Task item
In the data below, one line contains "Species: Drosophila melanogaster" and a later one contains "Database: Alliance of". Print both, with every line between them, exactly and alone.

Available data
Structure: tracheal transverse connective primordium
Species: Drosophila melanogaster
Database: Alliance of Genome Resources curated wild-type expression
Description: Region of the tracheal primordium that develops into the embryonic/larval transverse connective. During stages 11 and 12, the invaginating tracheal pit forms an L shape. The arm of the L heading inwards from the surface forms the spiracular branch primordium, the other arm forms the transverse connective primordium.
Identifier: FBbt:00005580
Synonyms: embryonic transverse connective
Parent terms: is a tracheal branch primordium; is a primary segmental tracheal branch primordium; part of tracheal pit

Genes expressed here (2):
- form3 (formin 3): (embryonic stage 13, RNA in situ) PMID:15385168; (embryonic stage 12, RNA in situ) PMID:15385168
- robo2 (roundabout 2): (embryonic stage 14, immunohistochemistry) PMID:14651924; (embryonic stage 13, immunohistochemistry) PMID:14651924
# pyrroline-5-carboxylate reductase activity

Organism: Escherichia coli K-12
Source: Gene Ontology annotations
Aspect: molecular function
Evidence codes: IBA biological aspect of ancestor; IDA direct assay; IEA electronic annotation

Catalysis of the reaction: L-proline + NADP+ = 1-pyrroline-5-carboxylate + NADPH + H+.

Genes annotated directly (1):
- proC (pyrroline-5-carboxylate reductase): enables, IDA PMID:12133; IDA PMID:6296787; IEA; IBA

Identifier: GO:0004735
Parent terms: is a oxidoreductase activity, acting on the CH-NH group of donors, NAD or NADP as acceptor
Organism: Caenorhabditis elegans
Source: WormEnrichr library Coexpression Predicted GO Biological Process 2018
Set type: genes predicted for the term from their co-expression with genes already linked to it

Genes (200):
unc-7, flp-1, dop-1, aex-3, flp-21, nca-2, lgc-30, sad-1, flp-7, gpa-3, sbt-1, flp-3, tyra-3, unc-49, acy-2, F21D12.3, cmk-1, trk-1, egl-2, snt-3, gar-1, unc-64, abts-3, tag-180, nhr-6,
egl-10, lite-1, tmc-1, egl-19, dop-2, unc-10, nlp-7, egl-47, saeg-1, flp-18, mgl-2, M03C11.1, nlp-14, unc-47, egl-8, frm-3, avr-14, cho-1, twk-7, unc-103, K09E9.4, pde-4, cpna-5, eat-4, rimb-1,
lgc-55, kin-29, pde-1, qui-1, unc-79, tbc-8, dkf-2, lgc-38, ckr-2, unc-80, unc-25, trp-1, cha-1, rab-37, kin-1, cpna-4, gpcp-1, clip-1, amt-3, cdk-14, camt-1, rbf-1, feh-1, ist-1, snt-4,
mef-2, unc-58, npr-16, tpa-1, sem-4, kcnl-2, ser-4, tax-6, daf-5, klu-1, ptl-1, kin-2, ckk-1, dop-5, gar-2, gpc-1, twk-29, jnk-1, cab-1, mec-1, syd-1, gbb-2, che-12, marc-5, rab-3,
rga-6, twk-43, olrn-1, acy-1, aex-6, unc-77, gpa-14, glr-5, lgc-56, C01C4.3, flp-9, gnrr-4, ubc-17, unc-41, Y42A5A.1, gar-3, scd-2, snt-5, ins-1, aat-5, mgl-3, unc-104, cdka-1, nac-3, unc-13,
ras-1, npr-27, lgc-39, nlp-1, tyra-2, kcc-2, gbb-1, bug-1, dgk-1, unc-2, unc-14, dyc-1, lgc-57, gpa-7, cal-4, trp-2, twnk-1, daf-37, flp-16, glc-3, snt-7, pkc-1, sta-1, gpa-2, tbc-16,
dat-1, cca-1, dop-3, nlg-1, odr-3, hif-1, unc-18, ubc-21, sng-1, F10E7.9, madd-4, unc-17, acr-19, ida-1, snn-1, lgc-46, unc-9, dlk-1, ccb-1, snt-1, unc-36, glc-4, cal-2, tom-1, lin-14,
F54C9.7, sulp-1, klu-2, pdfr-1, ceh-18, pde-3, plc-1, twk-17, sol-1, acc-4, slo-2, snf-11, unc-43, jph-1, mod-1, grk-2, lgc-50, egl-21, egl-36, mec-2, lron-14, ncx-4, pkc-2, npr-3, dyn-1

Gene list: calcium ion regulated exocytosis (GO:0017156)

Task solution
Species: Drosophila melanogaster
Database: Alliance of Genome Resources curated wild-type expression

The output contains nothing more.